FEATURING: Deragh Campbell

PLOT: An extended family has gathered at a lakeside retreat to take the annual Christmas card photo, but one woman notices that their mother is missing.

Still from family portrait (2023)

COMMENTS: The good news is debuting director Kerr shoots certain scenes with real flair. The film opens on a three-minute tracking shot of a woman trying to herd a family of about 16 or so people, presumably to the location of the titular event. But everyone seems to have their own agenda: soccer balls get thrown in anger, adults keep backtracking, and of course the children all zig-zag cheerfully in and out of frame. The accompanying sound mix begins as a low rumble of wind; gradually indistinct conversations and bird chirps seep into the mix.
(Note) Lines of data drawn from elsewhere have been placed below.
MapMan bin: RNA biosynthesis > organelle machinery > RNA polymerase activities > plastid-encoded RNA polymerase (PEP) complex > essential co-factor components > component PAP2/TAC2
Species: Oryza sativa ssp. indica
Database: MapMan bin assignment (PLAZA 5.0)
Identifier: 15.6.1.2.2.2
Parent terms: is a RNA biosynthesis > organelle machinery > RNA polymerase activities > plastid-encoded RNA polymerase (PEP) complex > essential co-factor components

Genes assigned to this bin (1):
- OsR498G0307298600.01
MapMan bin: Coenzyme metabolism > iron-sulfur cluster assembly machinery > plastidial SUF system > assembly phase > SUF-BCD scaffold complex > component SUF-C
Species: Zostera marina
Database: MapMan bin assignment (PLAZA 5.0)
Identifier: 7.11.1.1.1.2
Parent terms: is a Coenzyme metabolism > iron-sulfur cluster assembly machinery > plastidial SUF system > assembly phase > SUF-BCD scaffold complex

Genes assigned to this bin (1):
- Zosma01g29170
RNA processing > messenger ribonucleoparticle (mRNP) export > TREX/THO mRNP trafficking complex > THO subcomplex > component THOC6
Vanilla planifolia, MapMan bin assignment (PLAZA 5.0)

Identifier: 16.10.1.1.5
Parent terms: is a RNA processing > messenger ribonucleoparticle (mRNP) export > TREX/THO mRNP trafficking complex > THO subcomplex

Genes assigned to this bin (1):
- HPP92_007651
Bile acid biosynthesis, cholesterol => cholate/chenodeoxycholate (module M00104, partly present):
Step 1: Cholesterol => 7alpha-Hydroxycholesterol. Cholesterol + Oxygen + [Reduced NADPH---hemoprotein reductase] <=> 7alpha-Hydroxycholesterol + [Oxidized NADPH---hemoprotein reductase] + H2O (R01463, EC 1.14.14.23). Catalysed by cholesterol 7alpha-monooxygenase: 104499095.
Step 2: 7alpha-Hydroxycholesterol => 7alpha-Hydroxycholest-4-en-3-one. 7alpha-Hydroxycholesterol + NAD+ <=> 7alpha-Hydroxycholest-4-en-3-one + NADH + H+ (R04263, EC 1.1.1.181). Catalysed by cholest-5-ene-3beta,7alpha-diol 3beta-dehydrogenase: 104494633.
Step 3: 7alpha-Hydroxycholest-4-en-3-one => 4-Cholesten-7alpha,12alpha-diol-3-one. 7alpha-Hydroxycholest-4-en-3-one + [Reduced NADPH---hemoprotein reductase] + Oxygen <=> 4-Cholesten-7alpha,12alpha-diol-3-one + [Oxidized NADPH---hemoprotein reductase] + H2O (R04826, EC 1.14.14.139). Catalysed by sterol 12-alpha-hydroxylase: 104500507.
Step 4: 4-Cholesten-7alpha,12alpha-diol-3-one => 7alpha,12alpha-Dihydroxy-5beta-cholestan-3-one. 7alpha,12alpha-Dihydroxy-5beta-cholestan-3-one + NADP+ <=> 4-Cholesten-7alpha,12alpha-diol-3-one + NADPH + H+ (R04823, EC 1.3.1.3). Catalysed by 3-oxo-5-beta-steroid 4-dehydrogenase: 104493045.
Step 5: 7alpha,12alpha-Dihydroxy-5beta-cholestan-3-one => 3alpha,7alpha,12alpha-Trihydroxy-5beta-cholestane. Reaction R04824 or R04825. No gene of this genome is placed on this step.
Step 6: 3alpha,7alpha,12alpha-Trihydroxy-5beta-cholestane => 3alpha,7alpha,12alpha,26-Tetrahydroxy-5beta-cholestane. Reaction R04807. No gene of this genome is placed on this step.
Step 7: 3alpha,7alpha,12alpha,26-Tetrahydroxy-5beta-cholestane => 3alpha,7alpha,12alpha-Trihydroxy-5beta-cholestan-26-al. Reaction R08759. No gene of this genome is placed on this step.
Step 8: 3alpha,7alpha,12alpha-Trihydroxy-5beta-cholestan-26-al => 3alpha,7alpha,12alpha-Trihydroxy-5beta-cholestanoate. Reaction R08761. No gene of this genome is placed on this step.
Step 9: 3alpha,7alpha,12alpha-Trihydroxy-5beta-cholestanoate => (25R)-3alpha,7alpha,12alpha-Trihydroxy-5beta-cholestan-26-oyl-CoA. Reaction R08733. No gene of this genome is placed on this step.
Step 10: (25R)-3alpha,7alpha,12alpha-Trihydroxy-5beta-cholestan-26-oyl-CoA <=> (25S)-3alpha,7alpha,12alpha-Trihydroxy-5beta-cholestan-26-oyl-CoA (R08734, EC 5.1.99.4). Catalysed by alpha-methylacyl-CoA racemase: AMACR (104492481).
Step 11: (25S)-3alpha,7alpha,12alpha-Trihydroxy-5beta-cholestan-26-oyl-CoA => (24E)-3alpha,7alpha,12alpha-Trihydroxy-5beta-cholest-24-enoyl-CoA. Reaction R08735 (ACOX2), as in step 1 of module M00862.
Step 12: (24E)-3alpha,7alpha,12alpha-Trihydroxy-5beta-cholest-24-enoyl-CoA => (24R,25R)-3alpha,7alpha,12alpha,24-Tetrahydroxy-5beta-cholestanoyl-CoA. Reaction R04813 (HSD17B4), as in step 2 of module M00862.
Step 13: (24R,25R)-3alpha,7alpha,12alpha,24-Tetrahydroxy-5beta-cholestanoyl-CoA => 3alpha,7alpha,12alpha-Trihydroxy-5beta-24-oxocholestanoyl-CoA. Reaction R04812 (HSD17B4), as in step 3 of module M00862.
Step 14: 3alpha,7alpha,12alpha-Trihydroxy-5beta-24-oxocholestanoyl-CoA => Choloyl-CoA. Reaction R03719 (104487977), as in step 4 of module M00862.
Step 15: Choloyl-CoA => Cholic acid. Reaction R07296. No gene of this genome is placed on this step.
Step 16: From the product of step 2: 7alpha-Hydroxycholest-4-en-3-one => 7alpha-Hydroxy-5beta-cholestan-3-one. 7alpha-Hydroxy-5beta-cholestan-3-one + NADP+ <=> 7alpha-Hydroxycholest-4-en-3-one + NADPH + H+ (R04817, EC 1.3.1.3). Catalysed by 3-oxo-5-beta-steroid 4-dehydrogenase: 104493045.
Step 17: 7alpha-Hydroxy-5beta-cholestan-3-one => 3alpha,7alpha-Dihydroxy-5beta-cholestane. Reaction R04818 or R04819. No gene of this genome is placed on this step.
Step 18: 3alpha,7alpha-Dihydroxy-5beta-cholestane => 3alpha,7alpha,26-Trihydroxy-5beta-cholestane. Reaction R04806. No gene of this genome is placed on this step.
Step 19: 3alpha,7alpha,26-Trihydroxy-5beta-cholestane => 3alpha,7alpha-Dihydroxy-5beta-cholestan-26-al. Reaction R08758. No gene of this genome is placed on this step.
Step 20: 3alpha,7alpha-Dihydroxy-5beta-cholestan-26-al => 3alpha,7alpha-Dihydroxy-5beta-cholestanate. Reaction R08760. No gene of this genome is placed on this step.
Step 21: 3alpha,7alpha-Dihydroxy-5beta-cholestanate => (25R)-3alpha,7alpha-Dihydroxy-5beta-cholestanoyl-CoA. Reaction R08738. No gene of this genome is placed on this step.
Step 22: (25R)-3alpha,7alpha-Dihydroxy-5beta-cholestanoyl-CoA <=> (25S)-3alpha,7alpha-Dihydroxy-5beta-cholestanoyl-CoA (R08739, EC 5.1.99.4). Catalysed by alpha-methylacyl-CoA racemase: AMACR.
Step 23: (25S)-3alpha,7alpha-Dihydroxy-5beta-cholestanoyl-CoA => (24E)-3alpha,7alpha-Dihydroxy-5beta-cholest-24-enoyl-CoA. Reaction R08740 (ACOX2), as in step 5 of module M00862.
Step 24: (24E)-3alpha,7alpha-Dihydroxy-5beta-cholest-24-enoyl-CoA => (24R,25R)-3alpha,7alpha,24-Trihydroxy-5beta-cholestanoyl-CoA. Reaction R04809 (HSD17B4), as in step 6 of module M00862.
Step 25: (24R,25R)-3alpha,7alpha,24-Trihydroxy-5beta-cholestanoyl-CoA => 3alpha,7alpha-Dihydroxy-5beta-24-oxocholestanoyl-CoA. Reaction R04810 (HSD17B4), as in step 7 of module M00862.
Step 26: 3alpha,7alpha-Dihydroxy-5beta-24-oxocholestanoyl-CoA => Chenodeoxycholoyl-CoA. Reaction R04811 (104487977), as in step 8 of module M00862.
Step 27: Chenodeoxycholoyl-CoA => Chenodeoxycholate. Reaction R03974. No gene of this genome is placed on this step.
Phenylalanine metabolism - Desulfocapsa sulfexigens
KEGG pathway dsf00360
Organism: Desulfocapsa sulfexigens (Prokaryotes > Bacteria > Thermodesulfobacteriota > Desulfocapsa)
Class: Metabolism > Amino acid metabolism

Reactions:
  Phenylacetic acid => Phenylacetyl-CoA. ATP + Phenylacetic acid + CoA <=> AMP + Diphosphate + Phenylacetyl-CoA (R02539, EC 6.2.1.30). Catalysed by phenylacetate-CoA ligase: UWK_00087, UWK_00094.
  Phenylpyruvate <=> L-Phenylalanine. L-Phenylalanine + 2-Oxoglutarate <=> Phenylpyruvate + L-Glutamate (R00694, EC 2.6.1.1, 2.6.1.57, 2.6.1.9). Catalysed by histidinol-phosphate aminotransferase: UWK_01076; aromatic-amino-acid transaminase: UWK_03557; aspartate aminotransferase: UWK_02201.
  L-Phenylalanine => 2-Phenylacetamide. L-Phenylalanine + Oxygen <=> 2-Phenylacetamide + CO2 (R00698, EC 1.11.1.21). Catalysed by catalase-peroxidase: UWK_00321.
Path2Models BMID000000141266: Isoquinoline alkaloid biosynthesis
Organism: Candida glabrata (strain ATCC 2001 / CBS 138 / JCM 3761 / NBRC 0622 / NRRL Y-65)
2 reactions and 6 genes.
The model assigns no subsystems; reactions are grouped by the KEGG pathway of their KEGG reaction. Arrows are two-way because the pipeline did not curate directions.

1. L-tyrosine:2-oxoglutarate aminotransferase (MNXR32524_i), EC 2.6.1.1, 2.6.1.5, 2.6.1.57, 2.6.1.9
   2-oxoglutarate + L-tyrosine zwitterion <=> 3-(4-hydroxyphenyl)pyruvate + L-glutamate  (intracellular)
   Genes: CAGL0G01254g or CAGL0D01892g or CAGL0J04554g or CAGL0K08580g or CAGL0C01243g or CAGL0G06028g

2. L-Tyrosine:oxygen oxidoreductase (deaminating) (MNXR14134_i), EC 1.4.3.2
   H(+) + H2O + dioxygen + L-tyrosine zwitterion <=> H(+) + NH4(+) + 3-(4-hydroxyphenyl)pyruvate + hydrogen peroxide  (intracellular)
   Genes: CAGL0C01243g or CAGL0D01892g or CAGL0G01254g or CAGL0G06028g or CAGL0J04554g or CAGL0K08580g

Genes: CAGL0G01254g, CAGL0D01892g, CAGL0J04554g, CAGL0K08580g, CAGL0C01243g, CAGL0G06028g
ecYeastGEM_batch (ecModels, model): Biosynthesis of amino acids (part 2 of 2)
Organism: Saccharomyces cerevisiae S288C
260 reactions and 121 genes.

124. 2-aminoadipate transaminase (reversible) (No1)
   9.992e-07 prot_P10356 + pmet_r_0018_REV → 2-oxoadipic acid + L-glutamate  (cytoplasm)
   Genes: YER152C

125. saccharopine dehydrogenase (NADP, L-glutamate forming) (No1)
   H+ + L-allysine + L-glutamate + NADPH + 8.4748e-07 prot_P38999 → H2O + L-saccharopine + NADP(+)  (cytoplasm)
   Genes: LYS9

126. saccharopine dehydrogenase (NAD, L-lysine forming) (No1)
   H2O + L-saccharopine + NAD + 1.4775e-05 prot_P38998 → 2-oxoglutarate + H+ + L-lysine + NADH  (cytoplasm)
   Genes: LYS1

127. isocitrate dehydrogenase (NADP) (reversible) (No1)
   2-oxoglutarate + carbon dioxide + NADPH + 3.858e-06 prot_P41939 → isocitrate + NADP(+)  (cytoplasm)
   Genes: IDP2

128. cis-aconitate(3-) to isocitrate (reversible) (No1)
   isocitrate + 1.9384e-06 prot_P19414 → cis-aconitate + H2O  (cytoplasm)
   Genes: ACO1

129. cis-aconitate(3-) to isocitrate (No1)
   cis-aconitate + H2O + 9.692e-07 prot_P19414 → isocitrate  (cytoplasm)
   Genes: ACO1

130. citrate to cis-aconitate(3-), cytoplasmic (reversible) (No1)
   cis-aconitate + H2O + 9.692e-07 prot_P19414 → citrate  (cytoplasm)
   Genes: ACO1

131. citrate to cis-aconitate(3-), cytoplasmic (No1)
   citrate + 9.692e-07 prot_P19414 → cis-aconitate + H2O  (cytoplasm)
   Genes: ACO1

132. tyrosine transaminase (reversible) (No1)
   2-oxoglutarate + L-tyrosine + 5.5556e-07 prot_P53090 → 3-(4-hydroxyphenyl)pyruvate + L-glutamate  (cytoplasm)
   Genes: ARO8

133. tyrosine transaminase (No1)
   3-(4-hydroxyphenyl)pyruvate + L-glutamate + 2.3148e-07 prot_P53090 → 2-oxoglutarate + L-tyrosine  (cytoplasm)
   Genes: ARO8

134. 2-aminoadipate transaminase (reversible) (No2)
   9.992e-07 prot_P53090 + pmet_r_0018_REV → 2-oxoadipic acid + L-glutamate  (cytoplasm)
   Genes: ARO8

135. 2-aminoadipate transaminase (reversible) (No3)
   3.6216e-05 prot_P47039 + pmet_r_0018_REV → 2-oxoadipic acid + L-glutamate  (cytoplasm)
   Genes: BNA3

136. histidinol-phosphatase (No1)
   H2O + L-histidinol phosphate + 1.298e-07 prot_P38635 → L-histidinol + phosphate  (cytoplasm)
   Genes: HIS2

137. histidinol dehydrogenase (No1)
   H2O + L-histidinol + 2 NAD + 7.9365e-06 prot_P00815 → 3 H+ + L-histidine + 2 NADH  (cytoplasm)
   Genes: HIS4

138. phosphoserine phosphatase (L-serine) (No1)
   3-phospho-serine + H2O + 3.4549e-07 prot_P42941 → L-serine + phosphate  (cytoplasm)
   Genes: SER2

139. phosphoglycerate dehydrogenase (No2)
   pmet_r_0891 + 8.9318e-07 prot_P40510 → 3-phospho-hydroxypyruvate + H+ + NADH  (cytoplasm)
   Genes: SER33

140. phosphoglycerate mutase (arm)
   3-phosphonato-D-glycerate(3-) → pmet_r_0893  (cytoplasm)
   Genes: YOR283W or GPM1

141. phosphoglycerate mutase (No1)
   pmet_r_0893 + 3.3347e-07 prot_Q12040 → 2-phospho-D-glyceric acid  (cytoplasm)
   Genes: YOR283W

142. enolase (arm)
   2-phospho-D-glyceric acid → pmet_r_0366  (cytoplasm)
   Genes: ERR2 or ENO1 or ENO2 or ERR3 or ERR1

143. enolase (No1)
   pmet_r_0366 + 1.2077e-06 prot_P0CX11 → H2O + phosphoenolpyruvate  (cytoplasm)
   Genes: ERR2

144. 3-deoxy-D-arabino-heptulosonate 7-phosphate synthetase (arm)
   D-erythrose 4-phosphate + H2O + phosphoenolpyruvate → pmet_r_0042  (cytoplasm)
   Genes: ARO4 or ARO3

145. 3-deoxy-D-arabino-heptulosonate 7-phosphate synthetase (No1)
   2.2769e-06 prot_P32449 + pmet_r_0042 → 7-phospho-2-dehydro-3-deoxy-D-arabino-heptonic acid + phosphate  (cytoplasm)
   Genes: ARO4

146. 3-dehydroquinate synthase (No1)
   7-phospho-2-dehydro-3-deoxy-D-arabino-heptonic acid + 8.9606e-07 prot_P08566 → 3-dehydroquinate + phosphate  (cytoplasm)
   Genes: ARO1

147. 3-dehydroquinate dehydratase (No1)
   3-dehydroquinate + 8.9606e-07 prot_P08566 → 3-dehydroshikimate + H2O  (cytoplasm)
   Genes: ARO1

148. shikimate dehydrogenase (No1)
   3-dehydroshikimate + H+ + NADPH + 2.898e-06 prot_P08566 → NADP(+) + shikimate  (cytoplasm)
   Genes: ARO1

149. shikimate kinase (No1)
   ATP + shikimate + 4.6296e-06 prot_P08566 → 3-phosphoshikimic acid + ADP + H+  (cytoplasm)
   Genes: ARO1

150. 3-phosphoshikimate 1-carboxyvinyltransferase (No1)
   3-phosphoshikimic acid + phosphoenolpyruvate + 8.2672e-06 prot_P08566 → 5-O-(1-carboxyvinyl)-3-phosphoshikimic acid + phosphate  (cytoplasm)
   Genes: ARO1

151. chorismate synthase (No1)
   5-O-(1-carboxyvinyl)-3-phosphoshikimic acid + 0.00031928 prot_P28777 → chorismate + phosphate  (cytoplasm)
   Genes: ARO2

152. chorismate mutase (No1)
   chorismate + 7.6947e-07 prot_P32178 → prephenate  (cytoplasm)
   Genes: ARO7

153. prephenate dehydratase (No1)
   H+ + prephenate + 1.4378e-07 prot_P32452 → carbon dioxide + H2O + keto-phenylpyruvate  (cytoplasm)
   Genes: PHA2

154. 3-deoxy-D-arabino-heptulosonate 7-phosphate synthetase (No2)
   2.2769e-06 prot_P14843 + pmet_r_0042 → 7-phospho-2-dehydro-3-deoxy-D-arabino-heptonic acid + phosphate  (cytoplasm)
   Genes: ARO3

155. pyruvate kinase (arm)
   ADP + H+ + phosphoenolpyruvate → pmet_r_0962  (cytoplasm)
   Genes: CDC19 or PYK2

156. pyruvate kinase (No1)
   pmet_r_0962 + 1.1973e-06 prot_P00549 → ATP + pyruvate  (cytoplasm)
   Genes: CDC19

157. pyruvate kinase (No2)
   pmet_r_0962 + 1.1973e-06 prot_P52489 → ATP + pyruvate  (cytoplasm)
   Genes: PYK2

158. enolase (reversible) (arm)
   H2O + phosphoenolpyruvate → pmet_r_0366_REV  (cytoplasm)
   Genes: ERR2 or ENO1 or ENO2 or ERR3 or ERR1

159. enolase (reversible) (No1)
   8.1531e-06 prot_P0CX11 + pmet_r_0366_REV → 2-phospho-D-glyceric acid  (cytoplasm)
   Genes: ERR2

160. phosphoglycerate mutase (reversible) (arm)
   2-phospho-D-glyceric acid → pmet_r_0893_REV  (cytoplasm)
   Genes: YOR283W or GPM1

161. phosphoglycerate mutase (reversible) (No1)
   3.3347e-07 prot_Q12040 + pmet_r_0893_REV → 3-phosphonato-D-glycerate(3-)  (cytoplasm)
   Genes: YOR283W

162. phosphoglycerate kinase (reversible) (No1)
   3-phosphonato-D-glycerate(3-) + ATP + 5.1757e-07 prot_P00560 → 1,3-bisphospho-D-glycerate + ADP  (cytoplasm)
   Genes: PGK1

163. glyceraldehyde-3-phosphate dehydrogenase (reversible) (arm)
   1,3-bisphospho-D-glycerate + H+ + NADH → pmet_r_0486_REV  (cytoplasm)
   Genes: TDH3 or TDH1 or TDH2

164. glyceraldehyde-3-phosphate dehydrogenase (reversible) (No1)
   3.0525e-05 prot_P00359 + pmet_r_0486_REV → glyceraldehyde 3-phosphate + NAD + phosphate  (cytoplasm)
   Genes: TDH3

165. transaldolase (arm)
   glyceraldehyde 3-phosphate + sedoheptulose 7-phosphate → pmet_r_1048  (cytoplasm)
   Genes: NQM1 or TAL1

166. transaldolase (No1)
   pmet_r_1048 + 2.1368e-05 prot_P53228 → D-erythrose 4-phosphate + D-fructose 6-phosphate  (cytoplasm)
   Genes: NQM1

167. transketolase 2 (arm)
   D-erythrose 4-phosphate + D-xylulose 5-phosphate → pmet_r_1050  (cytoplasm)
   Genes: TKL2 or TKL1

168. transketolase 2 (No1)
   4.0258e-06 prot_P33315 + pmet_r_1050 → D-fructose 6-phosphate + glyceraldehyde 3-phosphate  (cytoplasm)
   Genes: TKL2

169. phosphofructokinase (arm)
   ATP + D-fructose 6-phosphate → pmet_r_0886  (cytoplasm)
   Genes: PFK2 or (PFK1 and PFK2)

170. phosphofructokinase (No1)
   pmet_r_0886 + 7.7809e-07 prot_P16862 → ADP + D-fructose 1,6-bisphosphate + H+  (cytoplasm)
   Genes: PFK2

171. fructose-bisphosphate aldolase (No1)
   D-fructose 1,6-bisphosphate + 8.547e-06 prot_P14540 → dihydroxyacetone phosphate + glyceraldehyde 3-phosphate  (cytoplasm)
   Genes: FBA1

172. triose-phosphate isomerase (No1)
   dihydroxyacetone phosphate + 3.2067e-08 prot_P00942 → glyceraldehyde 3-phosphate  (cytoplasm)
   Genes: TPI1

173. fructose-bisphosphate aldolase (reversible) (No1)
   dihydroxyacetone phosphate + glyceraldehyde 3-phosphate + 8.547e-06 prot_P14540 → D-fructose 1,6-bisphosphate  (cytoplasm)
   Genes: FBA1

174. transketolase 1 (reversible) (arm)
   glyceraldehyde 3-phosphate + sedoheptulose 7-phosphate → pmet_r_1049_REV  (cytoplasm)
   Genes: TKL2 or TKL1

175. transketolase 1 (reversible) (No1)
   4.0258e-06 prot_P33315 + pmet_r_1049_REV → D-xylulose 5-phosphate + ribose-5-phosphate  (cytoplasm)
   Genes: TKL2

176. transketolase 1 (arm)
   D-xylulose 5-phosphate + ribose-5-phosphate → pmet_r_1049  (cytoplasm)
   Genes: TKL2 or TKL1

177. transketolase 1 (No1)
   pmet_r_1049 + 4.0258e-06 prot_P33315 → glyceraldehyde 3-phosphate + sedoheptulose 7-phosphate  (cytoplasm)
   Genes: TKL2

178. transketolase 2 (reversible) (arm)
   D-fructose 6-phosphate + glyceraldehyde 3-phosphate → pmet_r_1050_REV  (cytoplasm)
   Genes: TKL2 or TKL1

179. transketolase 2 (reversible) (No1)
   4.0258e-06 prot_P33315 + pmet_r_1050_REV → D-erythrose 4-phosphate + D-xylulose 5-phosphate  (cytoplasm)
   Genes: TKL2
# Degradation of flavonoids - Paraburkholderia acidiphila
KEGG pathway pacp00946
Organism: Paraburkholderia acidiphila (Prokaryotes > Bacteria > Betaproteobacteria > Paraburkholderia)
Class: Metabolism > Biosynthesis of other secondary metabolites

[Reactions]
Daidzin => Daidzein. Daidzin + H2O <=> Daidzein + beta-D-Glucose (R13051, EC 3.2.1.21). Catalysed by beta-glucosidase: FAZ97_27690, FAZ97_31055; beta-glucosidase: FAZ97_06845, FAZ97_29090.
Genistin => Genistein. Genistin + H2O <=> Genistein + beta-D-Glucose (R13052, EC 3.2.1.21). Catalysed by beta-glucosidase: FAZ97_27690, FAZ97_31055; beta-glucosidase: FAZ97_06845, FAZ97_29090.
Isoquercitrin => Quercetin. Isoquercitrin + H2O <=> Quercetin + beta-D-Glucose (R13065, EC 3.2.1.21). Catalysed by beta-glucosidase: FAZ97_27690, FAZ97_31055; beta-glucosidase: FAZ97_06845, FAZ97_29090.
Naringenin 7-O-beta-D-glucoside => Naringenin. Naringenin 7-O-beta-D-glucoside + H2O <=> Naringenin + beta-D-Glucose (R13081, EC 3.2.1.21). Catalysed by beta-glucosidase: FAZ97_27690, FAZ97_31055; beta-glucosidase: FAZ97_06845, FAZ97_29090.
One subsystem of EMBL GEMs Gordonia rhizosphera NBRC 16068, a genome-scale metabolic model of Gordonia rhizosphera NBRC 16068: 3 reactions and 2 genes.
The model file names no subsystems; reactions are grouped by the subsystem or pathway that their identifiers have in BiGG, VMH, KEGG or MetaCyc.

reaction | equation | compartment | EC | gene rule | PMID
Mannose 1 phosphate guanylyltransferase | GTP + H+ + D-Mannose 1-phosphate => GDP-D-mannose + Diphosphate | cytosol | 2.7.7.13 | WP_051998721.1 | -
L-rhamnose transport via proton symport | H+ [extracellular space] + L-Rhamnose [extracellular space] => H+ [cytosol] + L-Rhamnose [cytosol] | several | - | - | -
D sorbitol dehydrogenase  D fructose producing | NAD+ + D-Sorbitol => D-Fructose + H+ + NADH | cytosol | 1.1.1.15 | WP_006332532.1 | -

Subsystem: Fructose and mannose metabolism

The procession arrives at the appointed spot and the camera sticks in place, but the low-key chaos continues as everyone mulls about instead of assuming their positions for the photo. The diegetic babble of family conversation overcomes the gentle drone. This is Kerr at her best, generating subtle unease from mundane events. It looks spontaneous, but must be carefully choreographed.

Notably, there is no figure in the assembly that might serve as matriarch of the clan. That fact is the closest thing to a plot hook to be found in Family Portrait. After the opening scene, the movie changes to a series of conversational vignettes about the family and some lovely shots of Hunt County, Texas hill country. (This is the type of slowcore cinema that takes time out to watch an ancillary character silently smoke a cigarette in real time.) Most of these early scenes don’t amount to much besides briefly sketching out the assembly; a notable exception is a discussion of an old family photograph which had been repurposed by a third party, ending with the observation “you can’t always trust photographs.”  A crucial bit of information is dropped when we learn that a distant cousin has just died from a mystery illness. Suddenly, one of the family, Katy, notices that her mother is missing—-but no one else seems concerned about mom’s absence in the slightest. (Look for a couple other “lost” souls and “disappearances” sprinkled throughout the movie.) Katy’s quest to find her mother rises to an obsession, merges with her desire to get everyone together for the photograph no one else seems interested in, and funnels into a low-key panic attack. Other reviewers have emphasized the “surrealism” of the film’s finale, but this is overstated: the ending is an odd bit of alternate reality, circling back to the opening in a transformed fashion, but nothing profoundly weird pops up. More importantly, by the ending nothing has been resolved—and, in fact, precious little has even been suggested.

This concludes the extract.